**Task instructions:** Copy out each line below in which the string "Hydroxyoctadecanoyl" appears.

╭─ Information

- 3-Oxohexadecanoyl-[acyl-carrier protein] + H+ + Nicotinamide adenine dinucleotide phosphate - reduced ⇌ R-3-hydroxypalmitoyl-[acyl-carrier protein] + Nicotinamide adenine dinucleotide phosphate in the cytosol. 3-oxoacyl-[acyl-carrier-protein] reductase (n-C16:0) (EC 2.3.1.86), encoded by WP_068258256.1 or WP_068263120.1.
- R-3-hydroxypalmitoyl-[acyl-carrier protein] → H2O + Trans-Hexadec-2-enoyl-[acyl-carrier protein] in the cytosol. 3-hydroxyacyl-[acyl-carrier-protein] dehydratase (n-C16:0) (EC 4.2.1.59), encoded by WP_068262750.1 or WP_068263513.1 or WP_068265573.1.
- H+ + Nicotinamide adenine dinucleotide - reduced + Trans-Hexadec-2-enoyl-[acyl-carrier protein] → Nicotinamide adenine dinucleotide + Palmitoyl-ACP (n-C16:0ACP) in the cytosol. Enoyl-[acyl-carrier-protein] reductase (NADH) (n-C16:0) (EC 1.3.1.9), encoded by WP_068262290.1 or WP_068262830.1.
- H+ + Malonyl-[acyl-carrier protein] + Palmitoyl-ACP (n-C16:0ACP) → 3-Oxooctadecanoyl-[acyl-carrier protein] + Acyl carrier protein + CO2 in the cytosol. 3-oxoacyl-[acyl-carrier-protein] synthase (n-C18:0) (EC 2.3.1.41), encoded by WP_068258254.1 or WP_068263202.1 or WP_084422942.1.
- 3-Oxooctadecanoyl-[acyl-carrier protein] + H+ + Nicotinamide adenine dinucleotide phosphate - reduced ⇌ (R)-3-Hydroxyoctadecanoyl-[acyl-carrier protein] + Nicotinamide adenine dinucleotide phosphate in the cytosol. 3-oxoacyl-[acyl-carrier-protein] reductase (n-C18:0) (EC 1.1.1.100), encoded by WP_068258256.1 or WP_068263120.1.
- (R)-3-Hydroxyoctadecanoyl-[acyl-carrier protein] → H2O + Trans-octadec-2-enoyl-[acyl-carrier protein] in the cytosol. 3-hydroxyacyl-[acyl-carrier-protein] dehydratase (n-C18:0) (EC 4.2.1.61), encoded by WP_068262750.1 or WP_068263513.1 or WP_068265573.1.
- H+ + Nicotinamide adenine dinucleotide - reduced + Trans-octadec-2-enoyl-[acyl-carrier protein] → Nicotinamide adenine dinucleotide + Octadecanoyl-ACP (n-C18:0ACP) in the cytosol. Enoyl-[acyl-carrier-protein] reductase (NADH) (n-C18:0) (EC 1.3.1.9), encoded by WP_068262290.1 or WP_068262830.1.
- H+ + Nicotinamide adenine dinucleotide phosphate - reduced + Trans-octadec-2-enoyl-[acyl-carrier protein] → Nicotinamide adenine dinucleotide phosphate + Octadecanoyl-ACP (n-C18:0ACP) in the cytosol. Enoyl-[acyl-carrier-protein] reductase (NADPH) (n-C18:0) (EC 1.3.1.10), encoded by WP_068262290.1 or WP_068262830.1.
- Acyl carrier protein + ATP + Tetradecanoate (n-C14:0) → AMP + Myristoyl-ACP (n-C14:0ACP) + Diphosphate in the cytosol. Acyl-[acyl-carrier-protein] synthetase (n-C14:0) (EC 6.2.1.20), encoded by WP_068264573.1 or WP_084422293.1.
- Acyl carrier protein + ATP + Tetradecenoate (n-C14:1) → AMP + Diphosphate + Cis-tetradec-7-enoyl-[acyl-carrier protein] (n-C14:1) in the cytosol. Acyl-[acyl-carrier-protein] synthetase  (n-C14:1) (EC 6.2.1.20), encoded by WP_068264573.1 or WP_084422293.1.
- H+ + Malonyl-[acyl-carrier protein] + Cis-tetradec-7-enoyl-[acyl-carrier protein] (n-C14:1) → 3-oxo-cis-palm-9-eoyl-[acyl-carrier protein] + Acyl carrier protein + CO2 in the cytosol. 3-oxoacyl-[acyl-carrier-protein] synthase (n-C16:1) (EC 2.3.1.41), encoded by WP_068258254.1 or WP_068263202.1 or WP_084422942.1.
- 3-oxo-cis-palm-9-eoyl-[acyl-carrier protein] + H+ + Nicotinamide adenine dinucleotide phosphate - reduced → (R)-3-hydroxy-cis-palm-9-eoyl-[acyl-carrier protein] + Nicotinamide adenine dinucleotide phosphate in the cytosol. 3-oxoacyl-[acyl-carrier-protein] reductase (n-C16:1) (EC 1.1.1.100), encoded by WP_068258256.1 or WP_068263120.1.
- (R)-3-hydroxy-cis-palm-9-eoyl-[acyl-carrier protein] → H2O + Trans-3-cis-9-palmitoleoyl-[acyl-carrier protein] in the cytosol. 3-hydroxyacyl-[acyl-carrier-protein] dehydratase (n-C16:1) (EC 4.2.1.61), encoded by WP_068262750.1 or WP_068263513.1 or WP_068265573.1.
- H+ + Nicotinamide adenine dinucleotide - reduced + Trans-3-cis-9-palmitoleoyl-[acyl-carrier protein] → Cis-hexadec-9-enoyl-[acyl-carrier protein] (n-C16:1) + Nicotinamide adenine dinucleotide in the cytosol. Enoyl-[acyl-carrier-protein] reductase (NADH) (n-C16:1) (EC 1.3.1.9), encoded by WP_068262290.1 or WP_068262830.1.
- H+ + Cis-hexadec-9-enoyl-[acyl-carrier protein] (n-C16:1) + Malonyl-[acyl-carrier protein] → 3-oxo-cis-vacc-11-enoyl-[acyl-carrier protein] + Acyl carrier protein + CO2 in the cytosol. 3-oxoacyl-[acyl-carrier-protein] synthase (n-C18:1) (EC 2.3.1.179), encoded by WP_068258254.1 or WP_068263202.1 or WP_084422942.1.
- 3-oxo-cis-vacc-11-enoyl-[acyl-carrier protein] + H+ + Nicotinamide adenine dinucleotide phosphate - reduced → (R)-3-hydroxy-cis-vacc-11-enoyl-[acyl-carrier protein] + Nicotinamide adenine dinucleotide phosphate in the cytosol. 3-oxoacyl-[acyl-carrier-protein] reductase (n-C18:1) (EC 1.1.1.100), encoded by WP_068258256.1 or WP_068263120.1.
- (R)-3-hydroxy-cis-vacc-11-enoyl-[acyl-carrier protein] → H2O + Trans-3-cis-11-vacceoyl-[acyl-carrier protein] in the cytosol. 3-hydroxyacyl-[acyl-carrier-protein] dehydratase (n-C18:1) (EC 4.2.1.61), encoded by WP_068262750.1 or WP_068263513.1 or WP_068265573.1.
- H+ + Nicotinamide adenine dinucleotide - reduced + Trans-3-cis-11-vacceoyl-[acyl-carrier protein] → Nicotinamide adenine dinucleotide + Cis-octadec-11-enoyl-[acyl-carrier protein] (n-C18:1) in the cytosol. Enoyl-[acyl-carrier-protein] reductase (NADH) (n-C18:1) (EC 1.3.1.9), encoded by WP_068262290.1 or WP_068262830.1.
- H+ + Nicotinamide adenine dinucleotide phosphate - reduced + Trans-3-cis-11-vacceoyl-[acyl-carrier protein] → Nicotinamide adenine dinucleotide phosphate + Cis-octadec-11-enoyl-[acyl-carrier protein] (n-C18:1) in the cytosol. Enoyl-[acyl-carrier-protein] reductase (NADPH) (n-C18:1) (EC 1.3.1.10), encoded by WP_068262290.1 or WP_068262830.1.
- Acyl carrier protein + ATP + Hexadecanoate (n-C16:0) → AMP + Palmitoyl-ACP (n-C16:0ACP) + Diphosphate in the cytosol. Acyl-[acyl-carrier-protein] synthetase  (n-C16:0) (EC 6.2.1.20), encoded by WP_068264573.1 or WP_084422293.1.
- Acyl carrier protein + ATP + Hexadecenoate (n-C16:1) → AMP + Cis-hexadec-9-enoyl-[acyl-carrier protein] (n-C16:1) + Diphosphate in the cytosol. Acyl-[acyl-carrier-protein] synthetase  (n-C16:1), encoded by WP_068264573.1 or WP_084422293.1.
- Acyl carrier protein + ATP + Octadecenoate (n-C18:1) → AMP + Cis-octadec-11-enoyl-[acyl-carrier protein] (n-C18:1) + Diphosphate in the cytosol. Acyl-[acyl-carrier-protein] synthetase  (n-C18:1), encoded by WP_068264573.1 or WP_084422293.1.
- Acyl carrier protein + ATP + Octadecanoate (n-C18:0) → AMP + Octadecanoyl-ACP (n-C18:0ACP) + Diphosphate in the cytosol. Acyl-[acyl-carrier-protein] synthetase  (n-C18:0) (EC 6.2.1.20), encoded by WP_068264573.1 or WP_084422293.1.
- Acyl carrier protein + ATP + Dodecanoate (n-C12:0) → AMP + Dodecanoyl-ACP (n-C12:0ACP) + Diphosphate in the cytosol. Acyl-[acyl-carrier-protein] synthetase  (n-C12:0) (EC 6.2.1.), encoded by WP_068264573.1 or WP_084422293.1.
- Acyl carrier protein + ATP + Decanoate (n-C10:0) → AMP + Decanoyl-ACP (n-C10:0ACP) + Diphosphate in the cytosol. Acyl-[acyl-carrier-protein] synthetase  (n-C10:0) (EC 6.2.1.20), encoded by WP_068264573.1 or WP_084422293.1.
- Acyl carrier protein + ATP + Octanoate (n-C8:0) → AMP + Octanoyl-ACP (n-C8:0ACP) + Diphosphate in the cytosol. Acyl-[acyl-carrier-protein] synthetase  (n-C8:0) (EC 6.2.1.), encoded by WP_068264573.1 or WP_084422293.1.
- H+ + Nicotinamide adenine dinucleotide phosphate - reduced + Trans-3-cis-9-palmitoleoyl-[acyl-carrier protein] → Cis-hexadec-9-enoyl-[acyl-carrier protein] (n-C16:1) + Nicotinamide adenine dinucleotide phosphate in the cytosol. Enoyl-[acyl-carrier-protein] reductase (NADPH) (n-C16:1) (EC 1.3.1.10), encoded by WP_068262290.1 or WP_068262830.1.
- H+ + Nicotinamide adenine dinucleotide phosphate - reduced + Trans-Hexadec-2-enoyl-[acyl-carrier protein] → Nicotinamide adenine dinucleotide phosphate + Palmitoyl-ACP (n-C16:0ACP) in the cytosol. Enoyl-[acyl-carrier-protein] reductase (NADPH) (n-C16:0) (EC 1.3.1.10), encoded by WP_068262290.1 or WP_068262830.1.
- H+ + Nicotinamide adenine dinucleotide phosphate - reduced + Trans-Tetradec-2-enoyl-[acyl-carrier protein] → Myristoyl-ACP (n-C14:0ACP) + Nicotinamide adenine dinucleotide phosphate in the cytosol. Enoyl-[acyl-carrier-protein] reductase (NADPH) (n-C14:0) (EC 2.3.1.86), encoded by WP_068262290.1 or WP_068262830.1.
- H+ + Nicotinamide adenine dinucleotide phosphate - reduced + Trans-Dodec-2-enoyl-[acyl-carrier protein] → Dodecanoyl-ACP (n-C12:0ACP) + Nicotinamide adenine dinucleotide phosphate in the cytosol. Enoyl-[acyl-carrier-protein] reductase (NADPH) (n-C12:0) (EC 2.3.1.86), encoded by WP_068262290.1 or WP_068262830.1.
- H+ + Nicotinamide adenine dinucleotide phosphate - reduced + Trans-Dec-2-enoyl-[acyl-carrier protein] → Decanoyl-ACP (n-C10:0ACP) + Nicotinamide adenine dinucleotide phosphate in the cytosol. Enoyl-[acyl-carrier-protein] reductase (NADPH) (n-C10:0) (EC 2.3.1.86), encoded by WP_068262290.1 or WP_068262830.1.
- Trans-Dec-2-enoyl-[acyl-carrier protein] ⇌ Cis-dec-3-enoyl-[acyl-carrier protein] (n-C10:1) in the cytosol. Trans-2-decenoyl-ACP isomerase, encoded by WP_068262750.1.
- Cis-dec-3-enoyl-[acyl-carrier protein] (n-C10:1) + H+ + Malonyl-[acyl-carrier protein] → 3-oxo-cis-dodec-5-enoyl-[acyl-carrier protein] + Acyl carrier protein + CO2 in the cytosol. 3-oxoacyl-[acyl-carrier-protein] synthase (n-C12:1) (EC 2.3.1.41), encoded by WP_068258254.1 or WP_068263202.1 or WP_084422942.1.
- 3-oxo-cis-dodec-5-enoyl-[acyl-carrier protein] + H+ + Nicotinamide adenine dinucleotide phosphate - reduced → (R)-3-hydroxy-cis-dodec-5-enoyl-[acyl-carrier protein] + Nicotinamide adenine dinucleotide phosphate in the cytosol. 3-oxoacyl-[acyl-carrier-protein] reductase (n-C12:1) (EC 1.1.1.100), encoded by WP_068258256.1 or WP_068263120.1.
- (R)-3-hydroxy-cis-dodec-5-enoyl-[acyl-carrier protein] → H2O + Trans-3-cis-5-dodecenoyl-[acyl-carrier protein] in the cytosol. 3-hydroxyacyl-[acyl-carrier-protein] dehydratase (n-C12:1) (EC 4.2.1.61), encoded by WP_068262750.1 or WP_068263513.1 or WP_068265573.1.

╰─

**Task result:**
- 3-Oxooctadecanoyl-[acyl-carrier protein] + H+ + Nicotinamide adenine dinucleotide phosphate - reduced ⇌ (R)-3-Hydroxyoctadecanoyl-[acyl-carrier protein] + Nicotinamide adenine dinucleotide phosphate in the cytosol. 3-oxoacyl-[acyl-carrier-protein] reductase (n-C18:0) (EC 1.1.1.100), encoded by WP_068258256.1 or WP_068263120.1.
- (R)-3-Hydroxyoctadecanoyl-[acyl-carrier protein] → H2O + Trans-octadec-2-enoyl-[acyl-carrier protein] in the cytosol. 3-hydroxyacyl-[acyl-carrier-protein] dehydratase (n-C18:0) (EC 4.2.1.61), encoded by WP_068262750.1 or WP_068263513.1 or WP_068265573.1.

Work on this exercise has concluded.